=== Section Start ===

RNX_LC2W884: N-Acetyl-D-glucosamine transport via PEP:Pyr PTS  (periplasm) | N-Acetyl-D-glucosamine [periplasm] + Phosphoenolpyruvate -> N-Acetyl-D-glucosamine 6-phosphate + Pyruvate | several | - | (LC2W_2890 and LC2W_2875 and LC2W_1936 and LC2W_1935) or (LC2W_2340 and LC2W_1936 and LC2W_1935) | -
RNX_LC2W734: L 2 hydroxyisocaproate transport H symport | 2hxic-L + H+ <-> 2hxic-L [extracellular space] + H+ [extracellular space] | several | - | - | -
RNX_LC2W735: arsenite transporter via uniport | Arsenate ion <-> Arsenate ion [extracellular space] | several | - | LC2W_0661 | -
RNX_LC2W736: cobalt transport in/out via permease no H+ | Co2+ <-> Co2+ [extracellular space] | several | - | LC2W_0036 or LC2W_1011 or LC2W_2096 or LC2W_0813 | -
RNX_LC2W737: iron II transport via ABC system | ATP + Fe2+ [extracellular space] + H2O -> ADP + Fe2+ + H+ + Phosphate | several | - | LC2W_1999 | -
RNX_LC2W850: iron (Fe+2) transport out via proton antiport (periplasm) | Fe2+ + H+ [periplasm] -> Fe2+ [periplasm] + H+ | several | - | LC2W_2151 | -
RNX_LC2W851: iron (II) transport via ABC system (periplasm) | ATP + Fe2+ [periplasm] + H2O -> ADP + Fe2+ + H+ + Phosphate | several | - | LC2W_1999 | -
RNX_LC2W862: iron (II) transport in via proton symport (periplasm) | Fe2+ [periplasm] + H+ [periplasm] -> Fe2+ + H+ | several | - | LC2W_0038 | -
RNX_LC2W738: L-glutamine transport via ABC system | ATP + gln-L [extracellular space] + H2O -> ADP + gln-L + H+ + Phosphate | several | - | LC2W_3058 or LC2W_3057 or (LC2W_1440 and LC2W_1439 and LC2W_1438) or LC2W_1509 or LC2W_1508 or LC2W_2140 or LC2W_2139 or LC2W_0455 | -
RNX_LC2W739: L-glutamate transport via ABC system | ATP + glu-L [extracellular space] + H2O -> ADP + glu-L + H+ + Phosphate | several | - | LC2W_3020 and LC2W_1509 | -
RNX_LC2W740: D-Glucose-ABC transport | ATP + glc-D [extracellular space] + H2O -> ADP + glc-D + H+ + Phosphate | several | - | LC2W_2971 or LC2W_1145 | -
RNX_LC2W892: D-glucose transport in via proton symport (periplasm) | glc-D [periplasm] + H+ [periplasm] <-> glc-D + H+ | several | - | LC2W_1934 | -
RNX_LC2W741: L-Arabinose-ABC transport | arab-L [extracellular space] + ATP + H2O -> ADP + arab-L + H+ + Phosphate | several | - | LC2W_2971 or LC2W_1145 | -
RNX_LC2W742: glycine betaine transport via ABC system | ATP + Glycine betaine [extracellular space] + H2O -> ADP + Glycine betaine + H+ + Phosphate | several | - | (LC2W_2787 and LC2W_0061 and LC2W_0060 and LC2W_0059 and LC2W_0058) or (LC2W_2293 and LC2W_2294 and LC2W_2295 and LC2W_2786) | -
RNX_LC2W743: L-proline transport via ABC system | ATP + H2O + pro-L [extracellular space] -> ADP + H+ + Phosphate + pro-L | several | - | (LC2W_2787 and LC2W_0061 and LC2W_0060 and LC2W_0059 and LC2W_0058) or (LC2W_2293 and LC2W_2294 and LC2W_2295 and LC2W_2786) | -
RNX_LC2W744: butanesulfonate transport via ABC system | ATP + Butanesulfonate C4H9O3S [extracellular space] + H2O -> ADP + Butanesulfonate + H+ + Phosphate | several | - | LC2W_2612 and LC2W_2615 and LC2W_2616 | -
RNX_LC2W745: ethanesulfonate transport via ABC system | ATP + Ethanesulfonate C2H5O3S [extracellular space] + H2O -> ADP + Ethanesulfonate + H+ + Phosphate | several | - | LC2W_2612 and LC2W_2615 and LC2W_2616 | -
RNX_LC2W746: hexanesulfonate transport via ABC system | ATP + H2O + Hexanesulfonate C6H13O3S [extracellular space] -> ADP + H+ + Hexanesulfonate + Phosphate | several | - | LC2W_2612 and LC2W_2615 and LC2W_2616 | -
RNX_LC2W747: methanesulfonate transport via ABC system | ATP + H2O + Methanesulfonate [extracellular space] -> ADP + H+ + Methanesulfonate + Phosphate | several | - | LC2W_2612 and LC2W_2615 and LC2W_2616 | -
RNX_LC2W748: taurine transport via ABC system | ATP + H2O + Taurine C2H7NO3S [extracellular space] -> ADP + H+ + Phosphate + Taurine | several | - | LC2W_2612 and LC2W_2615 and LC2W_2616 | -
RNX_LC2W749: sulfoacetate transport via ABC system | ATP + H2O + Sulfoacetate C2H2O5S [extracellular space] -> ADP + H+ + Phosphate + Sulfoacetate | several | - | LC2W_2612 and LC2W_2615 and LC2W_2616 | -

=== Section End ===

Brief:
Nothing may be omitted; retype every record exactly.

Solved exercise:
RNX_LC2W884: N-Acetyl-D-glucosamine transport via PEP:Pyr PTS  (periplasm) | N-Acetyl-D-glucosamine [periplasm] + Phosphoenolpyruvate -> N-Acetyl-D-glucosamine 6-phosphate + Pyruvate | several | - | (LC2W_2890 and LC2W_2875 and LC2W_1936 and LC2W_1935) or (LC2W_2340 and LC2W_1936 and LC2W_1935) | -
RNX_LC2W734: L 2 hydroxyisocaproate transport H symport | 2hxic-L + H+ <-> 2hxic-L [extracellular space] + H+ [extracellular space] | several | - | - | -
RNX_LC2W735: arsenite transporter via uniport | Arsenate ion <-> Arsenate ion [extracellular space] | several | - | LC2W_0661 | -
RNX_LC2W736: cobalt transport in/out via permease no H+ | Co2+ <-> Co2+ [extracellular space] | several | - | LC2W_0036 or LC2W_1011 or LC2W_2096 or LC2W_0813 | -
RNX_LC2W737: iron II transport via ABC system | ATP + Fe2+ [extracellular space] + H2O -> ADP + Fe2+ + H+ + Phosphate | several | - | LC2W_1999 | -
RNX_LC2W850: iron (Fe+2) transport out via proton antiport (periplasm) | Fe2+ + H+ [periplasm] -> Fe2+ [periplasm] + H+ | several | - | LC2W_2151 | -
RNX_LC2W851: iron (II) transport via ABC system (periplasm) | ATP + Fe2+ [periplasm] + H2O -> ADP + Fe2+ + H+ + Phosphate | several | - | LC2W_1999 | -
RNX_LC2W862: iron (II) transport in via proton symport (periplasm) | Fe2+ [periplasm] + H+ [periplasm] -> Fe2+ + H+ | several | - | LC2W_0038 | -
RNX_LC2W738: L-glutamine transport via ABC system | ATP + gln-L [extracellular space] + H2O -> ADP + gln-L + H+ + Phosphate | several | - | LC2W_3058 or LC2W_3057 or (LC2W_1440 and LC2W_1439 and LC2W_1438) or LC2W_1509 or LC2W_1508 or LC2W_2140 or LC2W_2139 or LC2W_0455 | -
RNX_LC2W739: L-glutamate transport via ABC system | ATP + glu-L [extracellular space] + H2O -> ADP + glu-L + H+ + Phosphate | several | - | LC2W_3020 and LC2W_1509 | -
RNX_LC2W740: D-Glucose-ABC transport | ATP + glc-D [extracellular space] + H2O -> ADP + glc-D + H+ + Phosphate | several | - | LC2W_2971 or LC2W_1145 | -
RNX_LC2W892: D-glucose transport in via proton symport (periplasm) | glc-D [periplasm] + H+ [periplasm] <-> glc-D + H+ | several | - | LC2W_1934 | -
RNX_LC2W741: L-Arabinose-ABC transport | arab-L [extracellular space] + ATP + H2O -> ADP + arab-L + H+ + Phosphate | several | - | LC2W_2971 or LC2W_1145 | -
RNX_LC2W742: glycine betaine transport via ABC system | ATP + Glycine betaine [extracellular space] + H2O -> ADP + Glycine betaine + H+ + Phosphate | several | - | (LC2W_2787 and LC2W_0061 and LC2W_0060 and LC2W_0059 and LC2W_0058) or (LC2W_2293 and LC2W_2294 and LC2W_2295 and LC2W_2786) | -
RNX_LC2W743: L-proline transport via ABC system | ATP + H2O + pro-L [extracellular space] -> ADP + H+ + Phosphate + pro-L | several | - | (LC2W_2787 and LC2W_0061 and LC2W_0060 and LC2W_0059 and LC2W_0058) or (LC2W_2293 and LC2W_2294 and LC2W_2295 and LC2W_2786) | -
RNX_LC2W744: butanesulfonate transport via ABC system | ATP + Butanesulfonate C4H9O3S [extracellular space] + H2O -> ADP + Butanesulfonate + H+ + Phosphate | several | - | LC2W_2612 and LC2W_2615 and LC2W_2616 | -
RNX_LC2W745: ethanesulfonate transport via ABC system | ATP + Ethanesulfonate C2H5O3S [extracellular space] + H2O -> ADP + Ethanesulfonate + H+ + Phosphate | several | - | LC2W_2612 and LC2W_2615 and LC2W_2616 | -
RNX_LC2W746: hexanesulfonate transport via ABC system | ATP + H2O + Hexanesulfonate C6H13O3S [extracellular space] -> ADP + H+ + Hexanesulfonate + Phosphate | several | - | LC2W_2612 and LC2W_2615 and LC2W_2616 | -
RNX_LC2W747: methanesulfonate transport via ABC system | ATP + H2O + Methanesulfonate [extracellular space] -> ADP + H+ + Methanesulfonate + Phosphate | several | - | LC2W_2612 and LC2W_2615 and LC2W_2616 | -
RNX_LC2W748: taurine transport via ABC system | ATP + H2O + Taurine C2H7NO3S [extracellular space] -> ADP + H+ + Phosphate + Taurine | several | - | LC2W_2612 and LC2W_2615 and LC2W_2616 | -
RNX_LC2W749: sulfoacetate transport via ABC system | ATP + H2O + Sulfoacetate C2H2O5S [extracellular space] -> ADP + H+ + Phosphate + Sulfoacetate | several | - | LC2W_2612 and LC2W_2615 and LC2W_2616 | -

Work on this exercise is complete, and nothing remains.